Your objective: For each line of the listing that contains "xlsx", make a copy and return it.

The data:
>>>
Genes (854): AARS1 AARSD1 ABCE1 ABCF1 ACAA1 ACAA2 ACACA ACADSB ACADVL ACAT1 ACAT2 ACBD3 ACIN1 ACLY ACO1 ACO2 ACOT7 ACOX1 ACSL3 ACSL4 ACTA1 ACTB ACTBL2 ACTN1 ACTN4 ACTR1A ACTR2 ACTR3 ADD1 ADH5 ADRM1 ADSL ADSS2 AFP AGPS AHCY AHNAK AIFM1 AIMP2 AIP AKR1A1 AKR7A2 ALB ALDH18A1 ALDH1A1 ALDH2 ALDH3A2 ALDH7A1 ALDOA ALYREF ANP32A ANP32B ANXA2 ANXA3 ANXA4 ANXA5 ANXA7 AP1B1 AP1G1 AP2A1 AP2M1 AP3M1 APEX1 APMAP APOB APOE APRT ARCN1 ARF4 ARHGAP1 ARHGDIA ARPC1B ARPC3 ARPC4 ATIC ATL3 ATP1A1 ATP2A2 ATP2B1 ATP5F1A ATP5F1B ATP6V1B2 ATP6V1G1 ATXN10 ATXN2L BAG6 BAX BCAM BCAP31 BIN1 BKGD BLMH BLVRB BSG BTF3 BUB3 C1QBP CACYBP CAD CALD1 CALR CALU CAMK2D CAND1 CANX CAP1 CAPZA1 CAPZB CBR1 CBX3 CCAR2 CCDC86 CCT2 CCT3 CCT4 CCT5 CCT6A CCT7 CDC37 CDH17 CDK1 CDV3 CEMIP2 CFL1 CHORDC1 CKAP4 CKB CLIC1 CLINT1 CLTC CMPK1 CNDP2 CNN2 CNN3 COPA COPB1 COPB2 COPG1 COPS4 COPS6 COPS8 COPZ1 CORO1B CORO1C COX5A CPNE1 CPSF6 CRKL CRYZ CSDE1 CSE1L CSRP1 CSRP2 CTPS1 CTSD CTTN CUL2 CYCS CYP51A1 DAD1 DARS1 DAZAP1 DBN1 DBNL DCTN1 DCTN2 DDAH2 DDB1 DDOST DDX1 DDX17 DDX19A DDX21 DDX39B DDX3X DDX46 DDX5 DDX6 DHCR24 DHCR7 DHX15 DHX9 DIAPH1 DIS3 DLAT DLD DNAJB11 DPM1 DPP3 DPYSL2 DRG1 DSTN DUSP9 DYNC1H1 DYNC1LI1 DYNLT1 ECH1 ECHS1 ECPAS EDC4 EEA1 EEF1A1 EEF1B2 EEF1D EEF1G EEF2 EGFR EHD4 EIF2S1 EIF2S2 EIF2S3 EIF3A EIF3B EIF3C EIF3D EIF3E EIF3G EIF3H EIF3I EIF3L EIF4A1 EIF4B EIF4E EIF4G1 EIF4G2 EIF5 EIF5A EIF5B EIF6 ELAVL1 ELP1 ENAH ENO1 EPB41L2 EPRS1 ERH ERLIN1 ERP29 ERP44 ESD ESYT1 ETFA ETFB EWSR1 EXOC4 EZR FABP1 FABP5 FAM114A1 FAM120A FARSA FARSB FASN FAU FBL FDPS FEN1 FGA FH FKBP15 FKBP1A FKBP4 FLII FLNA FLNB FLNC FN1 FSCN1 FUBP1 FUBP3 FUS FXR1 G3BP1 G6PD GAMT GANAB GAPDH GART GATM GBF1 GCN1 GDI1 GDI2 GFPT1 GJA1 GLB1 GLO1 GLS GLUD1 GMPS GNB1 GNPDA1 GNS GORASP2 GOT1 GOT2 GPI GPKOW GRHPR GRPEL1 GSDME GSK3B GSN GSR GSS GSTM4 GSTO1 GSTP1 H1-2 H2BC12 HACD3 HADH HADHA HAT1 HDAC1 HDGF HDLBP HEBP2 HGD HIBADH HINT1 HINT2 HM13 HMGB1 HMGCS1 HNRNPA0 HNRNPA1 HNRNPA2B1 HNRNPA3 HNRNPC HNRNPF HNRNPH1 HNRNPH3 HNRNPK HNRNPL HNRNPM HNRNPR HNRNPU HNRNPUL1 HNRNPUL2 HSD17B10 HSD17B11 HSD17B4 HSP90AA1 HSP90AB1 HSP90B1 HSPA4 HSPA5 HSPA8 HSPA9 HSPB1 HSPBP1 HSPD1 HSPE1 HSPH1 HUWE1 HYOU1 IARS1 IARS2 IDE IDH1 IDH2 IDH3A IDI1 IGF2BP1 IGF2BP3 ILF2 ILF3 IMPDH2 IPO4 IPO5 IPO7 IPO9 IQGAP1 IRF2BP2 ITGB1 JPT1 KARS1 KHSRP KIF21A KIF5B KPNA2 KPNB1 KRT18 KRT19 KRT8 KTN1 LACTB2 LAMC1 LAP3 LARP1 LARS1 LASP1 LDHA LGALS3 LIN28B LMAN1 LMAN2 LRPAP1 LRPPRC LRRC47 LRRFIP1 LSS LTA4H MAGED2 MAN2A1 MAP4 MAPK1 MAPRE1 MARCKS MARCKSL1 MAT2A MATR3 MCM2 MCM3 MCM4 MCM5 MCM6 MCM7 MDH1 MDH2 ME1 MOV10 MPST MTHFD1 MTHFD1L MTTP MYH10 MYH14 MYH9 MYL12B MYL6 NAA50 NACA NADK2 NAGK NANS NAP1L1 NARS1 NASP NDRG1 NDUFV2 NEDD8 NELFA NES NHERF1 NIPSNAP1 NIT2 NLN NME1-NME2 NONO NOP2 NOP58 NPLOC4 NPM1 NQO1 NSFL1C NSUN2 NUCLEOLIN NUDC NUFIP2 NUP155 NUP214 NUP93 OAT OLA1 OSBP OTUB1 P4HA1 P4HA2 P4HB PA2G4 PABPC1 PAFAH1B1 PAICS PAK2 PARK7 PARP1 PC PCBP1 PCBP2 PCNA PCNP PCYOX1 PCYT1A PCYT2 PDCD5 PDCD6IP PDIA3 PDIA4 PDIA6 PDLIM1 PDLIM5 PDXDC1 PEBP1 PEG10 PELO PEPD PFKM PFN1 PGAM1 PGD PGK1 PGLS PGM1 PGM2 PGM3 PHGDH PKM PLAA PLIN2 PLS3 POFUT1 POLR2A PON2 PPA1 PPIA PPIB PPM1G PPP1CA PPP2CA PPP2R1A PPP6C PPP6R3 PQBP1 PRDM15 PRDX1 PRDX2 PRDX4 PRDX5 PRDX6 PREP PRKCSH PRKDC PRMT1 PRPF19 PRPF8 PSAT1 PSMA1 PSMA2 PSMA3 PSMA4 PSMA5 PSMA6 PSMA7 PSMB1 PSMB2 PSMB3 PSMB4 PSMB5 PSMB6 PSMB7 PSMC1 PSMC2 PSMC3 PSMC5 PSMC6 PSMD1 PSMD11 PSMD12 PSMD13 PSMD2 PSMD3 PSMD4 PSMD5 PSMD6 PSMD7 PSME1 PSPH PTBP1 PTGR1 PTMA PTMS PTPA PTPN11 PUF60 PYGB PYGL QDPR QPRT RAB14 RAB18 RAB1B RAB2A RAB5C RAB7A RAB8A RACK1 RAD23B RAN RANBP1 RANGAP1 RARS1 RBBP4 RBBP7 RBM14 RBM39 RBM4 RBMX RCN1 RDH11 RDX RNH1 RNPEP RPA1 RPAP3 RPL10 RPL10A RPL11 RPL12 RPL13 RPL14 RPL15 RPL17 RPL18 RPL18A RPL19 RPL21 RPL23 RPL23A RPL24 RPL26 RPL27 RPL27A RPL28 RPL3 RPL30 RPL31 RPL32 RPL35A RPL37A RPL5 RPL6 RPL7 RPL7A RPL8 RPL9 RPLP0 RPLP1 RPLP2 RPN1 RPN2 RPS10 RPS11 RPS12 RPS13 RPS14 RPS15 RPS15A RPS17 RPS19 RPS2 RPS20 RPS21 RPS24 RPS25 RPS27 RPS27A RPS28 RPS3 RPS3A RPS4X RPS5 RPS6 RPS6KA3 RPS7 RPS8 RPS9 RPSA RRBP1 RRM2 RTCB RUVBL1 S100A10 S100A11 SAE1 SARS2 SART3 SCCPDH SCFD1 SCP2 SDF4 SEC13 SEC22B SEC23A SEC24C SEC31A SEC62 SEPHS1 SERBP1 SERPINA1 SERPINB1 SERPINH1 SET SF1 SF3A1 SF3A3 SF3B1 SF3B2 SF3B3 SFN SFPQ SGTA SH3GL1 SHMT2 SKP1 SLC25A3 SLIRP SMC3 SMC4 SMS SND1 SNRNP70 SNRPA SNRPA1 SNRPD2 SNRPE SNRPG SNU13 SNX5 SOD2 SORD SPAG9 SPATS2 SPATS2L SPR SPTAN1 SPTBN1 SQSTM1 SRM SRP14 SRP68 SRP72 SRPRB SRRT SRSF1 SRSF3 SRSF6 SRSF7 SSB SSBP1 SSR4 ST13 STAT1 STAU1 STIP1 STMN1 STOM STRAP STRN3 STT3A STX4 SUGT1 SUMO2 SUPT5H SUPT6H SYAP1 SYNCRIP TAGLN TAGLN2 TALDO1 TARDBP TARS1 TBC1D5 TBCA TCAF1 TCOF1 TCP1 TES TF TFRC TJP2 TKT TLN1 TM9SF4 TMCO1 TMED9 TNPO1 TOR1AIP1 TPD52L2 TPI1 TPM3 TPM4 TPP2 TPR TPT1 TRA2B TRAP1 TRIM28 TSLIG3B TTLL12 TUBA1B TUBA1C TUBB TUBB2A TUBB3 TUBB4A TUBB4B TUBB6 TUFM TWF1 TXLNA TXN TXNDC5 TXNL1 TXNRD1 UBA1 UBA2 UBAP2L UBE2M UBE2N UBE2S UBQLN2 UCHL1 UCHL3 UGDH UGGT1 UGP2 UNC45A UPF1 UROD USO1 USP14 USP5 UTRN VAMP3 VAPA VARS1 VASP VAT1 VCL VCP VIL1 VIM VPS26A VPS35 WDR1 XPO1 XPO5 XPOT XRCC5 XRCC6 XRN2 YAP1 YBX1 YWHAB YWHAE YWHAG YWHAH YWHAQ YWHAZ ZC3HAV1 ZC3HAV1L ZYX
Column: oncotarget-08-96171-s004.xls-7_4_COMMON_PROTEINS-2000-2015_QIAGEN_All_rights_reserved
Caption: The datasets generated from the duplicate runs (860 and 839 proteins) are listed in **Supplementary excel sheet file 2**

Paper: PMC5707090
<<<
>>>
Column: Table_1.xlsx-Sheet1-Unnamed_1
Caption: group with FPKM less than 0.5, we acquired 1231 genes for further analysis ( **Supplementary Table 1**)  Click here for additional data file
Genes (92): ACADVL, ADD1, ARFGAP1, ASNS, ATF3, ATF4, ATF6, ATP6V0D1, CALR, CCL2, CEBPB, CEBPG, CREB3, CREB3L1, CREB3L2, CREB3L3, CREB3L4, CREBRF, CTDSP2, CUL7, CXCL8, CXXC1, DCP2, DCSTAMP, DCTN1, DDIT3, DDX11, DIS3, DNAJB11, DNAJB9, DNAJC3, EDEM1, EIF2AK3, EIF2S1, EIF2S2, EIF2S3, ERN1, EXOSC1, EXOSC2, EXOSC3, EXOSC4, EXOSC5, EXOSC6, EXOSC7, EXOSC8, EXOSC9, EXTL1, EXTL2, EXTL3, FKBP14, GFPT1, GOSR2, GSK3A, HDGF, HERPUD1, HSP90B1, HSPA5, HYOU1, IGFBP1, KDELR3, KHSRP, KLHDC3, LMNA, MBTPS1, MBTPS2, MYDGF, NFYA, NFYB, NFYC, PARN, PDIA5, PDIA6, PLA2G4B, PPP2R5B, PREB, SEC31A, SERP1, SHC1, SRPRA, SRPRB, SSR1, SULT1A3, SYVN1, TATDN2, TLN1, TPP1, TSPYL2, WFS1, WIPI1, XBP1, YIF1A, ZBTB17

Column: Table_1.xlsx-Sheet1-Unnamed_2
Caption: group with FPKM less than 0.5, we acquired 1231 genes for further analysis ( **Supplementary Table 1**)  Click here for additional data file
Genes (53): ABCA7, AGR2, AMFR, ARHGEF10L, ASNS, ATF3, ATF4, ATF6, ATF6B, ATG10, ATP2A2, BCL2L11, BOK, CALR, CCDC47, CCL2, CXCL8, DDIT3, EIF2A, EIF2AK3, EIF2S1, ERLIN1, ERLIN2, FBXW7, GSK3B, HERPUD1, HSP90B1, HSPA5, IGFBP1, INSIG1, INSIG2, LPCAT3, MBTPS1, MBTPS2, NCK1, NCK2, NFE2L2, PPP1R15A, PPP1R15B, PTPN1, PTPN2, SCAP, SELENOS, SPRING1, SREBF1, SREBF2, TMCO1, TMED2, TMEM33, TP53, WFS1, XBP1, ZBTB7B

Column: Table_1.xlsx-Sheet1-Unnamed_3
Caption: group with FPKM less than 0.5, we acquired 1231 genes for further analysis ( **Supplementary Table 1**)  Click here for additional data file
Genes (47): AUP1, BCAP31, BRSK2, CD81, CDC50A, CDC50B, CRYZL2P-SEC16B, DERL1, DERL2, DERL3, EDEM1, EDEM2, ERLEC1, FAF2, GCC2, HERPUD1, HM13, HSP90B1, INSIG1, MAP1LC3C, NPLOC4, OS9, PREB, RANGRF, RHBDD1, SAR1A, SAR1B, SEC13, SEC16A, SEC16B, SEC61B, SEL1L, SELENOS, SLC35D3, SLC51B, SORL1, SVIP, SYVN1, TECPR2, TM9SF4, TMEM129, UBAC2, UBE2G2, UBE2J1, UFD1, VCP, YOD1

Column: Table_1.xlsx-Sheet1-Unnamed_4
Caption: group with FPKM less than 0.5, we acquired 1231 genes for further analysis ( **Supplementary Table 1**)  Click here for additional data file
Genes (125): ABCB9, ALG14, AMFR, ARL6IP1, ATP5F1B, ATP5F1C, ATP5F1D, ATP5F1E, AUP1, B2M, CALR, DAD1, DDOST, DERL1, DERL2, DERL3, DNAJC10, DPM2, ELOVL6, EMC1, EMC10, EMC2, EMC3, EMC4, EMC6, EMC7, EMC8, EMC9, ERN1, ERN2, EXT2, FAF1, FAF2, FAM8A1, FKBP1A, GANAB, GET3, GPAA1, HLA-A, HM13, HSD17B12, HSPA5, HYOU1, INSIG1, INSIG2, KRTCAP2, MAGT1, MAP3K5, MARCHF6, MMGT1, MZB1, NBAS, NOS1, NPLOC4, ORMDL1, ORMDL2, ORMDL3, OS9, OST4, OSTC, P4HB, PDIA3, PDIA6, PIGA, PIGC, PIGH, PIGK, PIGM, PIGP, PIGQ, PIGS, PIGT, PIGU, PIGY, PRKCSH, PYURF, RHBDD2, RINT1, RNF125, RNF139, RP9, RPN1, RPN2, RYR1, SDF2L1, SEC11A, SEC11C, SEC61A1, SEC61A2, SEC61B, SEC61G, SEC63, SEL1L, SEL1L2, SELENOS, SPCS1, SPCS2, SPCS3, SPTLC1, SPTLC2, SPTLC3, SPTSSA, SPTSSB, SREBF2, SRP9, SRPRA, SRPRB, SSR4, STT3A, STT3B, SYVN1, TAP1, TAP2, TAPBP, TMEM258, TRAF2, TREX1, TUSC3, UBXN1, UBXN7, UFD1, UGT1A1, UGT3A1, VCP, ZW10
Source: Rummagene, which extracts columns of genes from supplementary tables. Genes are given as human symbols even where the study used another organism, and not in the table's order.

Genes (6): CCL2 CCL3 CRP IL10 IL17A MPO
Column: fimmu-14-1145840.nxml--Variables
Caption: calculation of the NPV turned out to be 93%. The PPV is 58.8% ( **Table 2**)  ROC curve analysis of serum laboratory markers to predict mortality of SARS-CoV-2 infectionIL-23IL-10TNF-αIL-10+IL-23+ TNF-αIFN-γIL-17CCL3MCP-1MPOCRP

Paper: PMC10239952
<<<
>>>
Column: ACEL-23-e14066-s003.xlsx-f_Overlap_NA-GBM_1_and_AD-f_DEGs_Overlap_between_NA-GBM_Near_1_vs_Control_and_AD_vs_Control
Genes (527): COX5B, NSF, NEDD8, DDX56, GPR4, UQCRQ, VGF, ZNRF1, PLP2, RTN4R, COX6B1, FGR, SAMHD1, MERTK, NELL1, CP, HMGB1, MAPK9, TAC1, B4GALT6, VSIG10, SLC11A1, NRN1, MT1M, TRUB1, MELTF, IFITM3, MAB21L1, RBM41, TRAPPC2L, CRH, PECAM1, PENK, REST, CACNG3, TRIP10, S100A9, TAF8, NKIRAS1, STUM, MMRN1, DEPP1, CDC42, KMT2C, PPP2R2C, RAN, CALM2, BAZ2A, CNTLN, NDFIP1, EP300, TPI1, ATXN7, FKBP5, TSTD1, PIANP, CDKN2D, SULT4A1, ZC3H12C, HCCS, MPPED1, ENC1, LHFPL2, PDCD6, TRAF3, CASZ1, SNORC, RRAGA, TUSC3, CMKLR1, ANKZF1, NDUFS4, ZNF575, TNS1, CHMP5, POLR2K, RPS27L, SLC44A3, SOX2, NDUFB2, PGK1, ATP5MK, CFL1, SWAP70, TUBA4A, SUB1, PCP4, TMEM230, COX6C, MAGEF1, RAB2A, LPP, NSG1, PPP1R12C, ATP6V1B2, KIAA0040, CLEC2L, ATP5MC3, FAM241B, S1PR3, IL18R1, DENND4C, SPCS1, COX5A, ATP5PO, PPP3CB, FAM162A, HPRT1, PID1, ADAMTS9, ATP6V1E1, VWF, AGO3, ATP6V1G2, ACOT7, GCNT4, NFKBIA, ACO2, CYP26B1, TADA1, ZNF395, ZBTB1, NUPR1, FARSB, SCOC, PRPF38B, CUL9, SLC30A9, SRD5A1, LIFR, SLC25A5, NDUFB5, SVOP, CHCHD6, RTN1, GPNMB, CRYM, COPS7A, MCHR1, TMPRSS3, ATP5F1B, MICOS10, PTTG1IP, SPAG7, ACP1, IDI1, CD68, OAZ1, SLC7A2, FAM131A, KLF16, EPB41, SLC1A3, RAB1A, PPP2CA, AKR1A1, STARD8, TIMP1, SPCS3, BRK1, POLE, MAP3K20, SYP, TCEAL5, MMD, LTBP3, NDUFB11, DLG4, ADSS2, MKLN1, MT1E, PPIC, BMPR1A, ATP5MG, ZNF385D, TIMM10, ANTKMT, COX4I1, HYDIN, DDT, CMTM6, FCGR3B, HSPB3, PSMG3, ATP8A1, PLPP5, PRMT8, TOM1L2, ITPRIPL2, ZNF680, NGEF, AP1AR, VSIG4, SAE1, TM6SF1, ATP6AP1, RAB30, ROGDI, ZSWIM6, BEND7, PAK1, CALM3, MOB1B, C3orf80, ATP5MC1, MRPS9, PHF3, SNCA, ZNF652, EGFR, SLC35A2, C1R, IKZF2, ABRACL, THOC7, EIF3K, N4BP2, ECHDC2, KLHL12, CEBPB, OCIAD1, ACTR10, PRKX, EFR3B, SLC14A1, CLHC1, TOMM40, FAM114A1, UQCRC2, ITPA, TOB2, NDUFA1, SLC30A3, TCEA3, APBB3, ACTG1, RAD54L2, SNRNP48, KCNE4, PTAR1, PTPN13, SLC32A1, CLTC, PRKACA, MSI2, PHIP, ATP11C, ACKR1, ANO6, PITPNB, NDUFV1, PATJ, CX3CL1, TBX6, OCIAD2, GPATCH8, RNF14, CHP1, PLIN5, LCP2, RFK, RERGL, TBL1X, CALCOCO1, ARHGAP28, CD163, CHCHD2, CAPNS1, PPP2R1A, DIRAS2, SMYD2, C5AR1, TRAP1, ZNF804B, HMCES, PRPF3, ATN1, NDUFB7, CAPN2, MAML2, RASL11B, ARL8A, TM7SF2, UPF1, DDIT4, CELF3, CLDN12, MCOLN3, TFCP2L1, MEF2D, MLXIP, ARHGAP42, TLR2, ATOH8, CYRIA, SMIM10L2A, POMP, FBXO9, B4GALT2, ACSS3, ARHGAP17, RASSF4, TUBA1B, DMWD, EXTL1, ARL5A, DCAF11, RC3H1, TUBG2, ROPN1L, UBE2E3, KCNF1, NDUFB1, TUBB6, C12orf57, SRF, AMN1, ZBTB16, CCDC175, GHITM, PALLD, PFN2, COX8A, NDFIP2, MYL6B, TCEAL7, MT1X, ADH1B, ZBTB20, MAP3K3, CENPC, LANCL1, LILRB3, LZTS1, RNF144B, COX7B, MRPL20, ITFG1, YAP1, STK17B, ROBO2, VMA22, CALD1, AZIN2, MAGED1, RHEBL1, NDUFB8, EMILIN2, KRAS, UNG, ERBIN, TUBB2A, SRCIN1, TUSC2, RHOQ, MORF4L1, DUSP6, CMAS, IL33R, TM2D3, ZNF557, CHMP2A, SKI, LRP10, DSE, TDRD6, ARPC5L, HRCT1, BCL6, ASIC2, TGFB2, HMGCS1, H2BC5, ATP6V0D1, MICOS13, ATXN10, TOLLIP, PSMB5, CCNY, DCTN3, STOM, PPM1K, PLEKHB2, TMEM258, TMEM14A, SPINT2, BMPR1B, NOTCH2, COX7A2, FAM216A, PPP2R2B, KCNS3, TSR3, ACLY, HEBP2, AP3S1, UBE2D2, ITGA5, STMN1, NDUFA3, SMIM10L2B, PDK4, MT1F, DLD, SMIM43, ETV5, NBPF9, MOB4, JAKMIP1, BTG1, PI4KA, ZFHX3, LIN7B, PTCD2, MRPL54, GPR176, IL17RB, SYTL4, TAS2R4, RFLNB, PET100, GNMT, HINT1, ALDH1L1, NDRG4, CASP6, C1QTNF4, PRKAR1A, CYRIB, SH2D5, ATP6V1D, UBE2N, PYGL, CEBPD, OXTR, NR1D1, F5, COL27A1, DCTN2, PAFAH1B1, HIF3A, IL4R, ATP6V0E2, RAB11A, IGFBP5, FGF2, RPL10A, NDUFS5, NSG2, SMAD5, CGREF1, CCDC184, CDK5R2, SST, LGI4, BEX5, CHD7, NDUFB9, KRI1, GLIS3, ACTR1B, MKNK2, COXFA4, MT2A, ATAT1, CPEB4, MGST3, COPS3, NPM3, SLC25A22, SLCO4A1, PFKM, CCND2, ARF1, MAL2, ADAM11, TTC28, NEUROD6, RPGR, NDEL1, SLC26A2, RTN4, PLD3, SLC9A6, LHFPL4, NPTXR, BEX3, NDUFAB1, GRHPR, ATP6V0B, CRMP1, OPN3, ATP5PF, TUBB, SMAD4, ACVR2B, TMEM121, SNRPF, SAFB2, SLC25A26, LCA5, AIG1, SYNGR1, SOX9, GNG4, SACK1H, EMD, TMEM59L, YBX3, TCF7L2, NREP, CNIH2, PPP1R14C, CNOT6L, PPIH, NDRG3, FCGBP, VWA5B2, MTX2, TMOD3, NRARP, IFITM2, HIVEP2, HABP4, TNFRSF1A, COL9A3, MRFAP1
<<<
Response:
Column: Table_1.xlsx-Sheet1-Unnamed_1
Column: Table_1.xlsx-Sheet1-Unnamed_2
Column: Table_1.xlsx-Sheet1-Unnamed_3
Column: Table_1.xlsx-Sheet1-Unnamed_4
Column: ACEL-23-e14066-s003.xlsx-f_Overlap_NA-GBM_1_and_AD-f_DEGs_Overlap_between_NA-GBM_Near_1_vs_Control_and_AD_vs_Control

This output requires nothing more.